The minister explained that this decision was made “in response to this unfriendly act and considering the repeated actions by the current and former presidents of that country to interfere in Peru’s internal affairs.”

De Zela stated that the Peruvian government today “learned with surprise and deep regret that former Prime Minister Betssy Chávez, the alleged co-author of the coup attempt by former President Pedro Castillo,” is currently in the Mexican embassy.

“I deeply regret that the Mexican government persists in its misguided and unacceptable position, which has led us to break diplomatic relations with a country with which, until these events, we had a fraternal relationship and shared many commonalities,” he emphasized.

The foreign minister clarified that the severing of diplomatic relations “does not mean” that “consular relations” with Mexico have been severed.

De Zela also said that what “needs to happen now is to receive formal communication from the Mexican government to begin the process” of potential asylum for Chávez, something that has not yet occurred, he specified.

Betssy Chávez is being prosecuted by the Peruvian justice system for her alleged participation in the failed coup attempt on December 7, 2022, led by then-President Pedro Castillo, under whom she served as prime minister.
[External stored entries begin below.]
Structure: taste bud
Species: Mus musculus
Database: Alliance of Genome Resources curated wild-type expression
Identifier: EMAPA:35850
Parent terms: part of tongue
Aspect: anatomical structure

Genes expressed here (24):
- Tph2 (tryptophan hydroxylase 2): (TS28, immunohistochemistry) PMID:16989820
- Homer3 (homer scaffolding protein 3): (TS27, RNA in situ) PMID:32070057; (TS27, immunohistochemistry) PMID:32070057
- Gap43 (growth associated protein 43): (TS27, immunohistochemistry) PMID:24378336
- Calhm1 (calcium homeostasis modulator 1): (TS28, knock-in reporter) PMID:28734079
- Kcnq1 (potassium voltage-gated channel, subfamily Q, member 1): (TS27, immunohistochemistry) PMID:27287879; (TS28, immunohistochemistry) PMID:27287879
- Bcl11b (B cell leukemia/lymphoma 11B): (TS27, immunohistochemistry) PMID:27287879; (TS28, immunohistochemistry) PMID:27287879
- Eya2 (EYA transcriptional coactivator and phosphatase 2): (TS28, knock-in reporter) PMID:37181748
- Ddc (dopa decarboxylase): (TS27, immunohistochemistry) PMID:27287879
- Ca4 (carbonic anhydrase 4): (TS27, immunohistochemistry) PMID:27287879
- Sox2 (SRY (sex determining region Y)-box 2): (TS27, knock-in reporter) PMID:17015430; (TS28, knock-in reporter) PMID:17015430; 2 more
- Uchl1 (ubiquitin carboxy-terminal hydrolase L1): (TS28, immunohistochemistry) PMID:8896700
- Gnat3 (G protein subunit alpha transducin 3): (TS28, immunohistochemistry) PMID:16989820
- Tph1 (tryptophan hydroxylase 1): (TS28, immunohistochemistry) PMID:16989820
- Pou2f3 (POU domain, class 2, transcription factor 3): (TS28, immunohistochemistry) PMID:28734079; (TS27, immunohistochemistry) PMID:27287879
- Homer2 (homer scaffolding protein 2): (TS27, RNA in situ) PMID:32070057; (TS27, immunohistochemistry) PMID:32070057
- P2rx3 (purinergic receptor P2X, ligand-gated ion channel, 3): (TS28, immunohistochemistry) PMID:24961238
- Lmo4 (LIM domain only 4): (TS28, immunohistochemistry) PMID:15805422
- Krt8 (keratin 8): (TS27, immunohistochemistry) PMID:17015430; (TS27, immunohistochemistry) PMID:24378336; 3 more
- Nhlh1 (nescient helix loop helix 1): (TS28, knock-in reporter) PMID:17004922
- Homer1 (homer scaffolding protein 1): (TS27, RNA in situ) PMID:32070057; (TS27, immunohistochemistry) PMID:32070057
- Trpm5 (transient receptor potential cation channel, subfamily M, member 5): (TS27, immunohistochemistry) PMID:27287879
- Npnt (nephronectin): (TS27, immunohistochemistry) PMID:11470831
- Mirc35hg (microRNA cluster 35, host gene): (TS28, knock-in reporter) PMID:23341629
- Eno2 (enolase 2, gamma neuronal): (TS28, immunohistochemistry) PMID:8896700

Chávez was released in early September while in a Lima clinic, where she had been admitted for dehydration following a 12-day hunger strike in the prison where she had been held since June 2023.

The Constitutional Court (TC) had ordered her immediate release shortly before, determining that she had been the victim of arbitrary detention when the Prosecutor’s Office failed to request an extension of her pretrial detention in a timely manner.

Both the current president of Mexico, Claudia Sheinbaum, and her predecessor, Andrés Manuel López Obrador, have repeatedly demanded Castillo’s release, arguing that she was the one who actually suffered a coup d’état, which they attribute to the powerful Peruvian groups that control Congress.